Records from a data source:

A KEGG organism pathway
Organism: Carnobacterium sp. PL17GRE32 (Prokaryotes > Bacteria > Bacilli > Carnobacterium)

[Genes]
* FPV25_03280: D-alanine--D-alanine ligase [K01921; EC 6.3.2.4]
* alr (FPV25_02070): alanine racemase [K01775; EC 5.1.1.1]
* FPV25_03275: UDP-N-acetylmuramoyl-tripeptide--D-alanyl-D-alanine ligase [K01929; EC 6.3.2.10]
* FPV25_04545: phospho-N-acetylmuramoyl-pentapeptide-transferase [K01000; EC 2.7.8.13]
* murG (FPV25_04535): undecaprenyldiphospho-muramoylpentapeptide beta-N-acetylglucosaminyltransferase [K02563; EC 2.4.1.227]
* FPV25_05025: M15 family metallopeptidase [K07260; EC 3.4.17.14]

Name of this pathway: Vancomycin resistance - Carnobacterium sp. PL17GRE32
KEGG pathway carn01502
Class: Human Diseases > Drug resistance: antimicrobial
Biotin metabolism - Bacillus sp. E25
KEGG pathway baez00780
Organism: Bacillus sp. E25 (Prokaryotes > Bacteria > Bacilli > Bacillus)
Class: Metabolism > Metabolism of cofactors and vitamins

## Pimeloyl-ACP biosynthesis, BioC-BioH pathway, malonyl-ACP => pimeloyl-ACP (module M00572, complete in this genome)
(1) Malonyl-[acyl-carrier protein] => Malonyl-[acp] methyl ester. S-Adenosyl-L-methionine + Malonyl-[acyl-carrier protein] <=> S-Adenosyl-L-homocysteine + Malonyl-[acp] methyl ester (R09543, EC 2.1.1.197). Catalysed by malonyl-CoA O-methyltransferase: bioC (DPQ26_23505).
(2) Malonyl-[acp] methyl ester => 3-Ketoglutaryl-[acp] methyl ester. Malonyl-[acp] methyl ester + Malonyl-[acyl-carrier protein] <=> 3-Ketoglutaryl-[acp] methyl ester + CO2 + Acyl-carrier protein (R10115, EC 2.3.1.179). Catalysed by 3-oxoacyl-[acyl-carrier-protein] synthase II: fabF (DPQ26_06360), DPQ26_18440.
(3) 3-Ketoglutaryl-[acp] methyl ester => 3-Hydroxyglutaryl-[acp] methyl ester. 3-Ketoglutaryl-[acp] methyl ester + NADPH + H+ <=> 3-Hydroxyglutaryl-[acp] methyl ester + NADP+ (R10116, EC 1.1.1.100). Catalysed by 3-oxoacyl-[acyl-carrier protein] reductase: DPQ26_09340, DPQ26_12280, fabG (DPQ26_18470), DPQ26_19490, fabG (DPQ26_20600), DPQ26_21815, fabG (DPQ26_22140), DPQ26_26005.
(4) 3-Hydroxyglutaryl-[acp] methyl ester => Enoylglutaryl-[acp] methyl ester. 3-Hydroxyglutaryl-[acp] methyl ester <=> Enoylglutaryl-[acp] methyl ester + H2O (R10117, EC 4.2.1.59). Catalysed by 3-hydroxyacyl-[acyl-carrier-protein] dehydratase: DPQ26_15915, fabZ (DPQ26_18460), DPQ26_29360.
(5) Enoylglutaryl-[acp] methyl ester => Glutaryl-[acp] methyl ester. Enoylglutaryl-[acp] methyl ester + NADPH + H+ <=> Glutaryl-[acp] methyl ester + NADP+ (R10118, EC 1.3.1.10). Catalysed by enoyl-[acyl-carrier protein] reductase I: fabI (DPQ26_06590).
(6) Glutaryl-[acp] methyl ester => 3-Ketopimeloyl-[acp] methyl ester. Glutaryl-[acp] methyl ester + Malonyl-[acyl-carrier protein] <=> 3-Ketopimeloyl-[acp] methyl ester + CO2 + Acyl-carrier protein (R10119, EC 2.3.1.179). Catalysed by 3-oxoacyl-[acyl-carrier-protein] synthase II: fabF, DPQ26_18440.
(7) 3-Ketopimeloyl-[acp] methyl ester => 3-Hydroxypimeloyl-[acp] methyl ester. 3-Ketopimeloyl-[acp] methyl ester + NADPH + H+ <=> 3-Hydroxypimeloyl-[acp] methyl ester + NADP+ (R10120, EC 1.1.1.100). Catalysed by 3-oxoacyl-[acyl-carrier protein] reductase: DPQ26_09340, DPQ26_12280, fabG, DPQ26_19490, DPQ26_21815, DPQ26_26005.
(8) 3-Hydroxypimeloyl-[acp] methyl ester => Enoylpimeloyl-[acp] methyl ester. 3-Hydroxypimeloyl-[acp] methyl ester <=> Enoylpimeloyl-[acp] methyl ester + H2O (R10121, EC 4.2.1.59). Catalysed by 3-hydroxyacyl-[acyl-carrier-protein] dehydratase: DPQ26_15915, fabZ, DPQ26_29360.
(9) Enoylpimeloyl-[acp] methyl ester => Pimeloyl-[acyl-carrier protein] methyl ester. Enoylpimeloyl-[acp] methyl ester + NADPH + H+ <=> Pimeloyl-[acyl-carrier protein] methyl ester + NADP+ (R10122, EC 1.3.1.10). Catalysed by enoyl-[acyl-carrier protein] reductase I: fabI.
(10) Pimeloyl-[acyl-carrier protein] methyl ester => Pimeloyl-[acyl-carrier protein]. Pimeloyl-[acyl-carrier protein] methyl ester + H2O <=> Pimeloyl-[acyl-carrier protein] + Methanol (R09725, EC 3.1.1.85). Catalysed by pimeloyl-[acyl-carrier protein] methyl ester esterase: DPQ26_23510.

## Biotin biosynthesis, pimeloyl-ACP/CoA => biotin (module M00123, complete in this genome)
(1) Pimeloyl-[acyl-carrier protein] => 8-Amino-7-oxononanoate. Pimeloyl-[acyl-carrier protein] + L-Alanine <=> 8-Amino-7-oxononanoate + Acyl-carrier protein + CO2 (R10124, EC 2.3.1.47). Catalysed by 8-amino-7-oxononanoate synthase: bioF (DPQ26_23515).
(2) New starting compound: Pimeloyl-CoA => 8-Amino-7-oxononanoate. Pimeloyl-CoA + L-Alanine <=> 8-Amino-7-oxononanoate + CoA + CO2 (R03210, EC 2.3.1.47). Catalysed by 8-amino-7-oxononanoate synthase: bioF.
(3) 8-Amino-7-oxononanoate => 7,8-Diaminononanoate. S-Adenosyl-L-methionine + 8-Amino-7-oxononanoate <=> S-Adenosyl-4-methylthio-2-oxobutanoate + 7,8-Diaminononanoate (R03231, EC 2.6.1.62). Catalysed by adenosylmethionine---8-amino-7-oxononanoate aminotransferase: DPQ26_23525.
(4) 7,8-Diaminononanoate => Dethiobiotin. ATP + 7,8-Diaminononanoate + CO2 <=> ADP + Orthophosphate + Dethiobiotin (R03182, EC 6.3.3.3). Catalysed by dethiobiotin synthetase: bioD (DPQ26_23520).
(5) Dethiobiotin => Biotin. Dethiobiotin + Sulfur donor + 2 S-Adenosyl-L-methionine + 2 e- + 2 H+ <=> Biotin + 2 L-Methionine + 2 5'-Deoxyadenosine (R01078, EC 2.8.1.6). Catalysed by biotin synthase: DPQ26_23500.

## Further reactions
* 8-Amino-7-(carboxyamino)nonanoate => Dethiobiotin. 8-Amino-7-(carboxyamino)nonanoate + ATP <=> Dethiobiotin + ADP + Orthophosphate (R12934, EC 6.3.3.3). Catalysed by dethiobiotin synthetase: bioD.
* Biotin => Biotinyl-5'-AMP. ATP + Biotin <=> Diphosphate + Biotinyl-5'-AMP (R01074, EC 6.3.4.15). Catalysed by BirA family transcriptional regulator, biotin operon repressor / biotin---[acetyl-CoA-carboxylase] ligase: DPQ26_08095.
* Biotinyl-5'-AMP => Holo-[carboxylase]. Biotinyl-5'-AMP + Apo-[carboxylase] <=> AMP + Holo-[carboxylase] (R05145, EC 6.3.4.15). Catalysed by BirA family transcriptional regulator, biotin operon repressor / biotin---[acetyl-CoA-carboxylase] ligase: DPQ26_08095.

## Modules complete in this genome
* Biotin biosynthesis, pimeloyl-ACP/CoA => biotin (M00123)
* Pimeloyl-ACP biosynthesis, BioC-BioH pathway, malonyl-ACP => pimeloyl-ACP (M00572)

Exercise
The response must consist of the lines above, from the first one through the line containing "(3) 3-Ketoglutaryl-[acp] methyl", reproduced exactly.

Completed task
A KEGG organism pathway
Organism: Carnobacterium sp. PL17GRE32 (Prokaryotes > Bacteria > Bacilli > Carnobacterium)

[Genes]
* FPV25_03280: D-alanine--D-alanine ligase [K01921; EC 6.3.2.4]
* alr (FPV25_02070): alanine racemase [K01775; EC 5.1.1.1]
* FPV25_03275: UDP-N-acetylmuramoyl-tripeptide--D-alanyl-D-alanine ligase [K01929; EC 6.3.2.10]
* FPV25_04545: phospho-N-acetylmuramoyl-pentapeptide-transferase [K01000; EC 2.7.8.13]
* murG (FPV25_04535): undecaprenyldiphospho-muramoylpentapeptide beta-N-acetylglucosaminyltransferase [K02563; EC 2.4.1.227]
* FPV25_05025: M15 family metallopeptidase [K07260; EC 3.4.17.14]

Name of this pathway: Vancomycin resistance - Carnobacterium sp. PL17GRE32
KEGG pathway carn01502
Class: Human Diseases > Drug resistance: antimicrobial
Biotin metabolism - Bacillus sp. E25
KEGG pathway baez00780
Organism: Bacillus sp. E25 (Prokaryotes > Bacteria > Bacilli > Bacillus)
Class: Metabolism > Metabolism of cofactors and vitamins

## Pimeloyl-ACP biosynthesis, BioC-BioH pathway, malonyl-ACP => pimeloyl-ACP (module M00572, complete in this genome)
(1) Malonyl-[acyl-carrier protein] => Malonyl-[acp] methyl ester. S-Adenosyl-L-methionine + Malonyl-[acyl-carrier protein] <=> S-Adenosyl-L-homocysteine + Malonyl-[acp] methyl ester (R09543, EC 2.1.1.197). Catalysed by malonyl-CoA O-methyltransferase: bioC (DPQ26_23505).
(2) Malonyl-[acp] methyl ester => 3-Ketoglutaryl-[acp] methyl ester. Malonyl-[acp] methyl ester + Malonyl-[acyl-carrier protein] <=> 3-Ketoglutaryl-[acp] methyl ester + CO2 + Acyl-carrier protein (R10115, EC 2.3.1.179). Catalysed by 3-oxoacyl-[acyl-carrier-protein] synthase II: fabF (DPQ26_06360), DPQ26_18440.
(3) 3-Ketoglutaryl-[acp] methyl ester => 3-Hydroxyglutaryl-[acp] methyl ester. 3-Ketoglutaryl-[acp] methyl ester + NADPH + H+ <=> 3-Hydroxyglutaryl-[acp] methyl ester + NADP+ (R10116, EC 1.1.1.100). Catalysed by 3-oxoacyl-[acyl-carrier protein] reductase: DPQ26_09340, DPQ26_12280, fabG (DPQ26_18470), DPQ26_19490, fabG (DPQ26_20600), DPQ26_21815, fabG (DPQ26_22140), DPQ26_26005.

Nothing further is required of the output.